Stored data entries
++++++++++++++++++++
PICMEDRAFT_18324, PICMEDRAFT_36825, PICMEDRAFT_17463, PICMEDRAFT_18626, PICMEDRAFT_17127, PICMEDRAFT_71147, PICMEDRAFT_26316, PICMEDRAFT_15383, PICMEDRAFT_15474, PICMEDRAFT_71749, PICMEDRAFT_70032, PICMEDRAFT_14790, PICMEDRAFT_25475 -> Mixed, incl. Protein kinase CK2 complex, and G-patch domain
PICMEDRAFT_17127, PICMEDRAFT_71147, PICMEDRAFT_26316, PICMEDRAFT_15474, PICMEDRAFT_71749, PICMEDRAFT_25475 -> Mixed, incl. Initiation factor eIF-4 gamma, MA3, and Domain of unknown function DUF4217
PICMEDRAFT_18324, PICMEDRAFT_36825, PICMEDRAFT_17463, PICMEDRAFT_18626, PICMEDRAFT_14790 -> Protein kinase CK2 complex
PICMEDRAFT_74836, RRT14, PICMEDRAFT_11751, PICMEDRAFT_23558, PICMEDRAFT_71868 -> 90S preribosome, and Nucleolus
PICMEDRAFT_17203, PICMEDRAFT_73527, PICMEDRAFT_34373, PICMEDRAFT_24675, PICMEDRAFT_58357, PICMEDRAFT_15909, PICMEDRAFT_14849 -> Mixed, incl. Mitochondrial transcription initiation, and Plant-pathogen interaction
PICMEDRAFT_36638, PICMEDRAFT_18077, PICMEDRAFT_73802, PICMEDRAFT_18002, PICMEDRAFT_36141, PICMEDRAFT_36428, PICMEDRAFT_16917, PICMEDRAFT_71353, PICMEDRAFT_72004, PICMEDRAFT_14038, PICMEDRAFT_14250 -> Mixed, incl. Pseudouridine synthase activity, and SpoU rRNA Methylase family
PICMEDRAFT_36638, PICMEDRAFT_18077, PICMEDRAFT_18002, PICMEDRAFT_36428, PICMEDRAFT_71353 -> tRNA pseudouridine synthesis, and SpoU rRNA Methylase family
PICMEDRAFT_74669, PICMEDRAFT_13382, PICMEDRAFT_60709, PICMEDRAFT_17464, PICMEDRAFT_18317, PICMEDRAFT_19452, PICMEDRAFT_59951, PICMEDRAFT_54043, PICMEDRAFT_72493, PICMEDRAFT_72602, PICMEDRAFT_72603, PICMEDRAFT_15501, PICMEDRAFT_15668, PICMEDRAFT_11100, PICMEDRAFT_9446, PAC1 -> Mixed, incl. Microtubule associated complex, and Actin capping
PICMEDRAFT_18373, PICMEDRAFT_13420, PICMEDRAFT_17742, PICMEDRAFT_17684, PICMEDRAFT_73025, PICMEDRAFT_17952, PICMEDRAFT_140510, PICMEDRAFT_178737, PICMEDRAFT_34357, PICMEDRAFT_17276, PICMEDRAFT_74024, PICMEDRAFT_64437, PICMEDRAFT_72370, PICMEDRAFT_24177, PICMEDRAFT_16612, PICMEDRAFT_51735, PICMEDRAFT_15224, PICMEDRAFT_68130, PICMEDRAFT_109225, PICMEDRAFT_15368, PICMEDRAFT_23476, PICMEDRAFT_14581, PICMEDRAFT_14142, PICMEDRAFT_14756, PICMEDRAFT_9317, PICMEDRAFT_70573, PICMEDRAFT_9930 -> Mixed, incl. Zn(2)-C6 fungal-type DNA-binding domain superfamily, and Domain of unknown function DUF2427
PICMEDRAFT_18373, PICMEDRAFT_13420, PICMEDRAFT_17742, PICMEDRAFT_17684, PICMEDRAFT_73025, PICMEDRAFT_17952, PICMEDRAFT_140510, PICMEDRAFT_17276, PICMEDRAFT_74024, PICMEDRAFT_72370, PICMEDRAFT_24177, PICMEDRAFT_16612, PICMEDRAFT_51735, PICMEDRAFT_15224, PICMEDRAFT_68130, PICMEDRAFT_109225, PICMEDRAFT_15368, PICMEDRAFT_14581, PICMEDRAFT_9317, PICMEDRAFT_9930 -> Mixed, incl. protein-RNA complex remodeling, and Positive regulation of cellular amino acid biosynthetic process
++++++++++++++++++++
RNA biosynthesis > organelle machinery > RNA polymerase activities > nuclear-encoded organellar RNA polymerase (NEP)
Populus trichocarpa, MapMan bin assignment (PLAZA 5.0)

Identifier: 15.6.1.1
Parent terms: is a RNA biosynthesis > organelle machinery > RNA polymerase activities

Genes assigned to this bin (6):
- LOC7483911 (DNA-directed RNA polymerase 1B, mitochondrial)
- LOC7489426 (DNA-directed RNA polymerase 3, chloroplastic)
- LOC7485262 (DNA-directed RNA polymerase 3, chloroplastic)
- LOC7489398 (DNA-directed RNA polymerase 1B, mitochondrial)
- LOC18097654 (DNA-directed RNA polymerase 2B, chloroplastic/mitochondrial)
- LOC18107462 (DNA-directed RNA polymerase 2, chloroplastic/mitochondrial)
++++++++++++++++++++
TASK DIRECTIONS: All that is wanted is the stretch of lines above from the one containing "and G-patch domain" through the one containing "-> Protein kinase CK2 complex", duplicated exactly.

OUTPUT OF THE TASK:
PICMEDRAFT_18324, PICMEDRAFT_36825, PICMEDRAFT_17463, PICMEDRAFT_18626, PICMEDRAFT_17127, PICMEDRAFT_71147, PICMEDRAFT_26316, PICMEDRAFT_15383, PICMEDRAFT_15474, PICMEDRAFT_71749, PICMEDRAFT_70032, PICMEDRAFT_14790, PICMEDRAFT_25475 -> Mixed, incl. Protein kinase CK2 complex, and G-patch domain
PICMEDRAFT_17127, PICMEDRAFT_71147, PICMEDRAFT_26316, PICMEDRAFT_15474, PICMEDRAFT_71749, PICMEDRAFT_25475 -> Mixed, incl. Initiation factor eIF-4 gamma, MA3, and Domain of unknown function DUF4217
PICMEDRAFT_18324, PICMEDRAFT_36825, PICMEDRAFT_17463, PICMEDRAFT_18626, PICMEDRAFT_14790 -> Protein kinase CK2 complex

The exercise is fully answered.